Note: the bottom of the stack at the high memory address, at any time, Ss:sp point to the top of the stack (then SS:SP two registers are similar to a top-level pointer), so that where the stack is determined by the SS:SP (to ss:sp initial value is the bottom of the stack). But the size of the stack is not strictly bound, when sp-2<0, it will start to reduce from FFFF, but does not guarantee its permissions. may be out of bounds error, may not cross the line error (does not automatically judge stack full/stack empty). The problem with the stack's cross-border problems requires the programmer's own attention (this is freer than C, but less secure).

Eg:
/* Modify ss:sp*/-
R SS-
R SP/* via debug-R
or: Modify ss:sp*/mov via register relay
ax,2000 
mov ss,ax
mov sp,10   //IP registers cannot be modified directly by value, but SP registers can

//is the specified stack bottom address is 2000:10, at this time ss:sp=2000:0010
mov ax,1234
mov bx,5678
push ax     //sp-2=000e,2000:e and 2000:f respectively storage 34 and
push BX     //sp-2=000c,2000 : C and 2000:d respectively store 78 and
pop CX  //out stack cx=5678,sp+2=000e   
pop dx  //out Stack dx=1234,sp+2=0010

We'll analyze the stack process, as shown in the picture:

The stack is its inverse process, first out value to register, and then move the top of the stack pointer (modify the SS:SP register value)
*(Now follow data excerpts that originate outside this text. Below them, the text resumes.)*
Organism: Homo sapiens
Source: ChEA3 tissue library, skin
Content: genes co-expressed with the factor in samples of this tissue

Co-expressed genes (300):
CCT8L1P, OR2AP1, RP5-967N21.2, RP13-177J6.3, PGBP, ACTR3BP6, TSEN15P3, RP4-810F7.1, DEFB106A, ELOCP30, RP1-127L4.10, OR7A3P, MTND1P26, RP11-111G20.3, RP4-551E13.2, OR10T2, UBE2DNL, RP11-98P2.1, AC010141.4, KRT18P50, CTB-60E11.12, FAT1P1, CCR12P, SNRPGP1, CTD-2151A2.3,
MARK2P15, OR1B1, RP1-139D8.6, OPTC, AC127383.1, RP11-432M8.11, SULT1D1P, OR4A47, TULP3P1, SNX18P24, FKBP4P7, RP11-131M6.1, SPATA31A6, RP11-757O6.7, RP11-38O14.5, RBMY1J, MEIKIN, CORO7-PAM16, BOD1L2, C5orf67, NLRP2B, GARIN5B, AC104698.2, VDAC1P9, OR6C3,
AC005779.2, RP11-757O6.4, RARRES2P11, OR7E87P, RP11-74K11.1, GPR31, SLC22A24, RP11-577N1.2, KCNJ9, VN1R5, RP11-776A13.2, GAB4, SUMO2P15, FSCB, SLC6A18, OR4H12P, RP11-503I22.2, OR2T2, DUX4L17, SIGLEC21P, RP11-640A1.4, RP11-118M12.2, HLA-S, RP11-109E12.4, AP000567.27,
IGHVIII-20-2, OR51A9P, CLUHP8, SNAPC5P1, RP11-955H22.4, MTND5P4, AC005178.1, RP11-505P4.5, ADIG, OR4A2P, CTD-2027G2.1, SERPINA2, ADAM24P, CHMP1AP1, DEFB113, OR2B8, RNASE11, OR5AC4P, RP11-44N17.2, RP11-539D10.2, RP11-690C23.5, GUCY2GP, RP11-495P10.4, FTH1P27, TEKTL1,
MTND1P5, RBMXL2, RESP18, DUX4L33, C11orf40, AC103564.6, OR5AC1, HMGB3P13, RBPJL, NEUROD6, SLC9B1P4, RP11-179D22.1, RP11-174F8.1, RP11-536C10.19, OR52I1, RP11-242C24.3, SPATA31D2P, FIGLA, CEACAM16, IZUMO1R, CICP18, RP13-726E6.2, UROC1, FAM27E2, CTD-2501O3.2,
CICP19, ENO1P2, PTCHD3P2, OR8A1, C20orf202, OR51C4P, IGLL3P, HMGCLL1, QRSL1P2, RP11-698E18.1, CYP11B1, POLR3KP2, GNAT3, AC005014.5, EIF4BP4, MROH2B, OR10AD1, HAPLN2, RPS7P2, TM4SF5, TEX101, TARDBPP1, ARL2BPP2, TBXT, RP11-281P11.1,
ADAM21P1, WIZP1, THAP12P8, TRAV25, RP11-182E14.1, RP11-719L21.1, OR7E108P, OR52J2P, OR6C68, BTNL3, SLC7A15P, BANF2, DMRTC1B, AC092568.1, NPM2, RP11-474C8.3, RP11-25D10.2, PRPS1L1, RP11-810H18.1, MLNR, TSPY6P, FAM177A1P1, RBPJP2, SCGB1D4, RP11-485O14.1,
RP3-380C13.2, RPL31P40, CRIP1P2, MSGN1, GUSBP12, RP1-90J4.3, RP11-481L19.3, RP11-265D20.1, CRPP1, TNP1, OLIG2, IL27, LMX1A, OR4C12, CTC-311G1.2, BRWD1P2, MTND5P8, CH507-236L23.5, RP11-613H2.1, RP11-690C23.4, AF003529.2, DEFB135, HTR4, CCND2P1, WI2-2118C23.2,
OR52K1, CR848007.5, DUX4L34, HMGB3P32, RP11-807E13.3, SALL4P2, RPS3AP35, PFKFB1, RP11-693J15.3, CASR, OR4N2, ALLC, PABPC1P13, FAM30C, LHX3, RP11-272M24.2, ZNF101P1, OR6B1, MTND1P16, GAD2, RPSAP65, FAM90A8, RP11-77B22.1, RP11-17M15.2, ACTL7B,
IL4, TRIML1, RTEL1P1, PGLYRP2, RP11-402P6.13, RP5-934G17.6, PPP1R26P4, GRXCR2, RP13-395E19.4, MTND3P21, KRT18P2, FCAMR, NXPE2, RTP3, RP11-534P19.1, PIEZO1P2, CHIA, GPC5, FRMD7, KRT18P48, GPR151, ADAM3B, CICP16, DUX4L19, VWC2L,
SPATA31D3, DOCK11P1, RP11-62G11.1, CDK5R2, COL6A4P2, CROCC, RAP1GAP, NSG2, AC015688.3, ACSM5P1, MCF2L, PHB1P2, FCRL4, RP11-452K20.1, RP11-876N24.1, CT476828.20, AC006987.6, NKX2-2, RP11-1166P10.8, EBAG9P1, RP11-511I11.2, CICP3, AHSG, AC002069.6, USH1C,
CYP2G1P, NR1H4, CTC-507E2.2, COL24A1, RP11-666A1.4, KRT18P67, RP11-126O22.8, RP11-807H22.5, RP11-566K19.11, CYP2AB1P, CTD-2302E22.1, KRT90P, RPS17P8, IGBP1P3, KRT8P46, TBC1D3P2, RP11-136I13.2, AL358113.1, TMEM132E, PDX1, PHACTR1, SNX18P2, RP11-178L8.4, RP11-22B23.1, RFX6

Transcription factor: PAX2 (paired box 2)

Understand the CS, DS, SS Register we can for the data section (text), Code snippets (codes), stack segment (stack) summed up:

Data Segment : The segment where data is stored (segment address in DS)
Code Snippet : The segment where the code is stored (the segment address is in CS)
Stack segment : A segment (segment address in SS) that holds temporary data and is maintained by the SS:SP, DS, SS, SP registers are mixed:

(for example, Wang Yu Teacher's "assembly language" chapter III detection point 3.2)
The eight words in the 10000H~1001FH are copied in reverse order to the 20000H~2001FH, and how to use the stack.
Law I:
From ds:[] into the stack, ds:[] is the source (10000H~1000FH), the stack is the target (20000H~2000FH)

Set data segment address
mov ax,1000h
mov ds,ax   

//Set stack segment address
mov ax,2000h mov
ss,ax mov
sp,10h  

/ Copying from a data segment to a stack segment: A data push from a specified data segment (10000H~1000FH) to a specified stack segment (20000h~2000fh)
[0]
push [2] push [
4] Push
[6]
push [8]
push [A] push [
C] push [
E]

Law II:
Out stack to ds:[], stack is source (20000H~2000FH), ds:[] is target (10000H~1000FH)

Set data segment address
mov ax,2000h
mov ds,ax

//Set stack segment address
mov ax,1000h mov
ss,ax mov
sp,0h

/ Copy from stack segment to data segment: is to place the specified stack (10000H~1000FH) value in the specified data segment (20000H~2000FH)
pop [E]
pop [C] pop [A] pop [
8]
pop [6]
Pop [4]
pop [2]
pop [0]

Mixed diagram:

Law one test:
First set the initial value to the 10000H~1000FH:

After executing all the stack instructions, you can see that the value of the 10000H~1000FH is copied to the 20000H~2000FH in reverse order (not in bytes).